Per i commerci con il lontano oriente i
Romani dovettero accontentarsi delle relazioni, intermediate, dei
mercanti greco-romani d'Egitto con l'India e, oppure tramite i
terminali Romani della Mesopotamia e Mar Nero ( il regno del Bosforo,
che fu assoggetato da Roma ).
Durante il regno di Traiano le armate
romane raggiunsero il Golfo persico, assoggettando, il regno di
Characene. Più a nord assoggettarono il Caucaso da ovest ad est,
giungendo al Mar Caspio ( Albania del Caucaso, attuale Azerbaijan) )
e la provincia partica dell'Atropatene, nel cuore dell'Iran..
Più volte i cinesi, mandarono missioni
diplomatiche verso Occidente, perché desideravano stabilire
relazioni dirette con i signori dell'Occidente ( Da Qin ), ma senza
successo..Attorno al 97 d.C. un certo Gan Ying arrivò fino al Mar
Nero, ma fu convinto dai persiani dal desistere dalla missione di
raggiungere Roma Vedasi.
Con l'espansione dell'Impero romano nel
Medio Oriente, durante il II se. a.C.., i romani raggiunsero la
capacità di sviluppare i trasporti marittimi e il commercio
nell'Oceano Indiano. Parecchi Romani probabilmente viaggiarono fino
all'Estremo Oriente con navi romane, indiane o cinesi.
Tramite Marino di Tiro, si sa di un
mercante macedone,
Maues Titianus,
che, approfittando di una pausa
nella guerra tra Trajano e i Parti, riuscì, con un gruppo di
mercanti a viaggiare lungo la Via della Seta, raggiungendo la Torre
di Pietra, Tashkurgan, situata in Pamir. Non si sa nulla di questo
mercante, tranne la breve citazione nella Geografia di Tolomeo,
derivata dalla fonte intermedia di Marino di Tiro"
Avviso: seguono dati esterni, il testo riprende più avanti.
Organism: Segniliparus rotundus DSM 44985, genome GCF_000092825.1 (Actinomycetota); 7 of 13 orthologous groups of one pathway present.

- PanB, Ketopantoate hydroxymethyltransferase (COG0413; EC 2.1.2.11): SROT_RS02660 (WP_013137468.1, 275 aa)
- GadA, Aspartate 1-decarboxylase (COG0076; EC 4.1.1.11): SROT_RS01390 (WP_013137216.1, 449 aa)
- PanC, Pantothenate synthetase (pantoate--beta-alanine ligase, AMP-forming) (COG0414; EC 6.3.2.1): SROT_RS02150 (WP_013137371.1, 290 aa)
- CoaA, Pantothenate kinase (COG1072; EC 2.7.1.33): SROT_RS12975 (WP_041408040.1, 322 aa)
- CoaBC, Phosphopantothenoylcysteine synthetase (COG0452; EC 4.1.1.36;EC 6.3.2.5): SROT_RS11480 (WP_013139194.1, 415 aa)
- CoaD, Phosphopantetheine adenylyltransferase (COG0669; EC 2.7.7.3): SROT_RS13950 (WP_013139665.1, 160 aa)
- CoaE, Dephospho-CoA kinase (COG0237; EC 2.7.1.24): SROT_RS03340 (WP_013137601.1, 410 aa)
Not found in this genome: PanE (COG1893), PanD (COG0853), aPPS (COG1701), PanK (COG5146), PoK (COG1829), CAB4 (COG1019)

Pathway or system: Pantothenate/CoA biosynthesis.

«Marino dice che un certo macedone di
nome Maen, chiamato anche Titian, figlio di un mercante, e mercante
lui stesso, misurò la lunghezza del suo viaggio [alla Torre di
Pietra], nonostante non raggiunse lui stesso i Sera ( cinesi ) ma vi
mandò altri.»
Nel 120, provenienti dal regno di Burma
( Birmania ), giungono alla corte della dinstia Han acrobati e
circensi che dichiarano di essere greci provenienti da Oltre il mare
occidentale, ma non si sa se ciò corrisponde a verità, o se magari
erano ellenisti originari dell'India o Asia centrale.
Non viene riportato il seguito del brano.